— Required action —
Once you find the line that contains "Source tissue: brain", write out that line and every line after it to the end of the records, exactly and with nothing else.

— Information shown —
Isshiki, K.; Matsuda, S.; Tsuji, A.; Yuasa, K. cGMP-dependent protein kinase I promotes cell apoptosis through hyperactivation of death-associated protein kinase 2 (2012), Biochem. Biophys. Res. Commun., 422, 280-284.
Organisms: Homo sapiens
Natural substrates and products: ATP + DAPK2 protein -> ADP + DAPK2 phosphoprotein (i.e death-associated protein kinase 2, phosphorylation at Ser299, Ser367 and Ser368 type I cGMP-dependent protein kinase)
Substrates and products: ATP + DAPK2 protein -> ADP + DAPK2 phosphoprotein (i.e death-associated protein kinase 2, phosphorylation at Ser299, Ser367 and Ser368 type I cGMP-dependent protein kinase, recombinant wild-type and mutant FLAG-tagged DAPK2 expressed in COS-7 cells, substrate detection from microarray substrate screening, overview)
Cofactors: ATP
Metals and ions: Mg2+ (required)
Function: metabolism (importance of the cGK-I/DAPK2 signaling pathway in regulating apoptosis, overview); consensus motif for cGK is RR/KXS/T; physiological function (cGMP-dependent protein kinase-I (cGK-I) induces apoptosis in various cancer cell lines, and death-associated protein kinase 2, DAPK2, is one of the targets of cGK-I in apoptosis induction. Phosphorylation of DAPK2 at Ser299 by cGKI enhances DAPK2 kinase activity, but overexpression of a phospho-mimic DAPK2 mutant, DAPK2 S299D, as well as mutant S299D/S318E, strongly induce apoptosis in human breast cancer MCF-7 cells compared with wild-type DAPK2, while a S367D/S368D mutant does not)
Source tissue: breast cancer cell; MCF-7 cell
pH optimum: 7.5 (assay at)
Temperature optimum: 30 °C (assay at)
Names used: cGK-I; cGMP-dependent protein kinase I; cGMP-dependent protein kinase-I

Incontro, S.; Ciruela, F.; Ziff, E.; Hofmann, F.; Sanchez-Prieto, J.; Torres, M. The type II cGMP dependent protein kinase regulates GluA1 levels at the plasma membrane of developing cerebellar granule cells (2013), Biochim. Biophys. Acta, 1833, 1820-1831.
Organisms: Rattus norvegicus, Rattus norvegicus Wistar
Natural substrates and products: ATP + GluA1 protein -> ADP + GluA1 phosphoprotein (phosphorylation at Ser845 by type II cGMP-dependent protein kinase) [Rattus norvegicus, Rattus norvegicus Wistar]
Cofactors: ATP [Rattus norvegicus]
Metals and ions: Mg2+ (required) [Rattus norvegicus]
Activators (+): 8-bromo-cGMP (activation of cGKII by 8-bromo-cGMP enhances the surface expression of GluA1, whereas its inhibition or suppression effectively diminishes the expression of this protein at the cell surface) [Rattus norvegicus]; cGMP (cGMP-dependent activation of GKII depends on NO produced by nitric oxide synthase upon NMDA receptor activation) [Rattus norvegicus]
Function: physiological function (cGMP production activates cGKII and induces the phosphorylation of GluA1, promoting its accumulation in the plasma membrane. Phosphorylation of GluA1 at Ser845 by type II cGMP-dependent protein kinase augments the surface expression of alpha-amino-3-hydroxy-5-methyl-4-isoxazolepropionic acid receptors at both synaptic and extrasynaptic sites. Activation of cGKII by 8-Br-cGMP enhances the surface expression of GluA1, whereas its inhibition or suppression effectively diminishes the expression of this protein at the cell surface, overview) [Rattus norvegicus]
Expression: down-regulated (cGKII silencing by siRNA, with target sequence CUUUCAAGGACAAUAAAUA) [Rattus norvegicus]
Localisation: plasma membrane [Rattus norvegicus]; synapse [Rattus norvegicus]
Source tissue: brain [Rattus norvegicus]; cerebellum [Rattus norvegicus]; granule cell [Rattus norvegicus]; neuronal cell (primary) [Rattus norvegicus]
Names used: cGKII [Rattus norvegicus]; type II cGMP dependent protein kinase [Rattus norvegicus]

— Your response —
Source tissue: brain [Rattus norvegicus]; cerebellum [Rattus norvegicus]; granule cell [Rattus norvegicus]; neuronal cell (primary) [Rattus norvegicus]
Names used: cGKII [Rattus norvegicus]; type II cGMP dependent protein kinase [Rattus norvegicus]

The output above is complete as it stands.